We found a plethora of descriptive studies on ARV-related errors identified and resolved by the pharmacist and the degree of acceptance of pharmacist-related activities, as well as observational studies on the consistent evidence of a positive impact of HIV clinical pharmacists on ARV adherence. Therefore, future mixed methods research, including qualitative and quantitative studies should examine the pharmacist–patient relationship, focus on determining crucial pharmacist functions which have the most impact on adherence, and test these findings in randomized controlled trials with large sample sizes. Additionally, studies should examine cost-effectiveness of pharmacists (including cost savings associated with improvements in clinical markers, as well as other outcomes, such as reductions in extraneous physician visits, emergency room visits, length of hospitalization, medication errors, etc). Further research should also expand to include HIV pharmacist responsibilities that are beyond the “traditional” functions (ie, assessment of ARV accuracy, identification of drug interactions, adherence counseling, patient/provider education, etc). These roles may include the involvement of pharmacists in conducting clinical trials, performance of motivational interviewing, interpretation of drug resistance tests and prescription of ARVs, methods of tailoring adherence-enhancing tools based on individual reasons for nonadherence, and impact on HIV prevention (eg, through offering pre- or post-exposure prophylaxis).

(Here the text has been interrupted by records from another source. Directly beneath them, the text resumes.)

- ATP + Thiamin monophosphate => ADP + Thiamine diphosphate in the cytosol. Thiamine-phosphate kinase (EC 2.7.4.16), no gene assigned.
- 4-Amino-5-hydroxymethyl-2-methylpyrimidine + ATP => 4-Amino-2-methyl-5-phosphomethylpyrimidine + ADP + H+ in the cytosol. Hydroxymethylpyrimidine kinase (ATP) (EC 2.7.1.49), encoded by WP_054733228.1 or WP_054735459.1.
- 4-Amino-2-methyl-5-phosphomethylpyrimidine + ATP => 2-Methyl-4-amino-5-hydroxymethylpyrimidine diphosphate + ADP in the cytosol. Phosphomethylpyrimidine kinase (EC 2.7.4.7), encoded by WP_054733228.1 or WP_054735459.1.
- 2-Methyl-4-amino-5-hydroxymethylpyrimidine diphosphate + H2O => 4-Amino-2-methyl-5-phosphomethylpyrimidine + H+ + Phosphate in the cytosol. 2-Methyl-4-amino-5-hydroxymethylpyrimidine diphosphatase, encoded by WP_054733012.1 or WP_054733346.1.
- Chorismate <=> Isochorismate in the cytosol. Isochorismate synthase (EC 5.4.4.2), no gene assigned.
- 3-Methyl-2-oxobutanoate + H2O + 5,10-Methylenetetrahydrofolate => 2-Dehydropantoate + 5,6,7,8-Tetrahydrofolate in the cytosol. 3-methyl-2-oxobutanoate hydroxymethyltransferase (EC 2.1.2.11), no gene assigned.
- 2-Dehydropantoate + H+ + NADPH => NADP+ + (R)-Pantoate in the cytosol. 2-dehydropantoate 2-reductase (EC 1.1.1.169), encoded by WP_040537547.1 or WP_054733248.1.
- Beta-Alanine + ATP + (R)-Pantoate => AMP + H+ + (R)-Pantothenate + Diphosphate in the cytosol. Pantothenate synthase (EC 6.3.2.1), no gene assigned.
- ATP + (R)-Pantothenate => D-4'-Phosphopantothenate + ADP + H+ in the cytosol. Pantothenate kinase (EC 2.7.1.33), encoded by WP_008211621.1 or WP_054736385.1.
- D-4'-Phosphopantothenate + CTP + L-Cysteine => N-((R)-4-Phosphopantothenoyl)-L-cysteine + CMP + H+ + Diphosphate in the cytosol. Phosphopantothenate-cysteine ligase (EC 6.3.2.5), encoded by WP_054733190.1.
- N-((R)-4-Phosphopantothenoyl)-L-cysteine + H+ => CO2 + Pantetheine 4'-phosphate in the cytosol. Phosphopantothenoylcysteine decarboxylase (EC 4.1.1.36), encoded by WP_054733190.1.
- ATP + H+ + Pantetheine 4'-phosphate => Dephospho-CoA + Diphosphate in the cytosol. Pantetheine-phosphate adenylyltransferase (EC 2.7.7.3), encoded by WP_008210724.1 or WP_054734569.1.
- ATP + Dephospho-CoA => ADP + CoA + H+ in the cytosol. Dephospho-CoA kinase (EC 2.7.1.24), no gene assigned.
- H2O + NAD+ => AMP + 2 H+ + NMN in the cytosol. NAD diphosphatase (EC 3.6.1.9), encoded by WP_040537660.1.
- ATP + H+ + NMN => NAD+ + Diphosphate in the cytosol. Nicotinamide-nucleotide adenylyltransferase (EC 2.7.7.18), encoded by WP_054734215.1.
- ATP + NAD+ => ADP + H+ + NADP+ in the cytosol. NAD kinase (EC 2.7.1.23), encoded by WP_008210818.1.
- H2O + NADP+ => NAD+ + Phosphate in the cytosol. NADP phosphatase (EC 3.1.3.-), no gene assigned.
- ATP + Deamino-NAD+ + Ammonium => AMP + H+ + NAD+ + Diphosphate in the cytosol. NAD synthase (nh3) (EC 6.3.1.5), encoded by WP_054732662.1.
- H2O + Nicotinamide => Nicotinate + Ammonium in the cytosol. Nicotinamidase (EC 3.5.1.19), encoded by WP_054733196.1 or WP_054736155.1.
- 2-Succinyl-6-hydroxy-2,4-cyclohexadiene-1-carboxylate => H2O + O-Succinylbenzoate in the cytosol. O-succinylbenzoate-CoA synthase (EC 4.2.1.113), no gene assigned.
- ATP + CoA + O-Succinylbenzoate => AMP + Diphosphate + O-Succinylbenzoyl-CoA in the cytosol. O-succinylbenzoate-CoA ligase (EC 6.2.1.26), encoded by WP_054733814.1.
- O-Succinylbenzoyl-CoA => CoA + 1,4-Dihydroxy-2-naphthoate in the cytosol. Naphthoate synthase (EC 4.1.3.36), encoded by WP_054733816.1.
- 5'-Deoxyadenosine + H2O => 5'-deoxyribose + Adenine in the cytosol. 5'-deoxyadenosine nuclosidase, encoded by WP_054733774.1.
- D-Alanine + Pyridoxal 5'-phosphate => Pyridoxamine 5'-phosphate + Pyruvate in the cytosol. D-alanine transaminase, encoded by WP_054734977.1.
- H2O + Pyridoxamine 5'-phosphate => Phosphate + Pyridoxamine in the cytosol. Hypothetical enyme (EC 3.1.3.74), encoded by WP_054732615.1.
- L-Alanine + Pyridoxal 5'-phosphate => Pyridoxamine 5'-phosphate + Pyruvate in the cytosol. Alanine transaminase, encoded by WP_054734977.1.
- [2Fe-2S] iron-sulfur cluster + S-Adenosyl-L-methionine + Dethiobiotin => [2Fe-1S] desulfurated iron-sulfur cluster + Biotin + 5'-Deoxyadenosine + H+ + L-Methionine in the cytosol. Biotin synthase, no gene assigned.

It is evident in this review that research on the impact of pharmacists in HIV clinical care has evolved since the first reports in 1992. This progression includes the use of more sophisticated study designs and more complex research questions. Continued research on HIV pharmacists’ impact on the clinical care of HIV-positive individuals is underway. In ClinicalTrials.gov and the US National Institute of Health Research Portfolio Online Reporting Tools database there are currently several ongoing studies examining the role of pharmacists in HIV clinical care. Four of these studies pertain to HIV prevention by assessing and expanding the pharmacist’s role in services related to intravenous drug users purchasing syringes.^42–45 Another project is assessing factors related to the receipt of pharmacist-provided adherence counseling and the impact of a counseling session based on the information–motivation–behavioral skills model^46,47 on HIV treatment outcomes.⁴⁹ A randomized controlled trial is examining the impact of pharmacist care on ARV adherence.⁴⁹ Lastly, economic outcomes of an intervention comparing methods of offering pharmacist services are also under study.⁵⁰

Conclusion

In conclusion, this systematic review provides support for the positive association between HIV pharmacist activities and improvements in ARV adherence and viral load suppression. HIV pharmacist functions were related to reductions in hospitalization, physician office visits, number of hospital days, visits to the emergency department, pill burden, and inappropriate discontinuation of outpatient medications; as well as improvements in inpatient documentation of home medications and accuracy of ARV dosing. A high percentage of pharmacists’ recommendations were accepted by the physician or the health care team and the majority of the pharmacist’s functions involved ARV dosing, detection of drug interactions or adverse drug reactions, provision of drug information, ARV adherence counseling, and instructing on the use of adherence-enhancing tools. This systematic review provides further evidence that, with the growing number of HIV-positive individuals worldwide, the increasing intricacies of HIV treatment options, and the shortage of physicians in resource limited settings, clinical pharmacists trained in HIV pharmacotherapy are invaluable resources and are essential members of the HIV multidisciplinary care team.

Acknowledgments

The authors thank Gloria Won for her assistance with the search strategies, conducting the electronic search, and creating our preliminary EndNote library. The project described was supported by NIH award numbers F32MH086323, K23MH087218, and K24MH087220. Jennifer Cocohoba received a one-time investigator initiated research grant from Gilead Sciences in 2009.

Disclosure

The authors report no conflicts of interests in this work.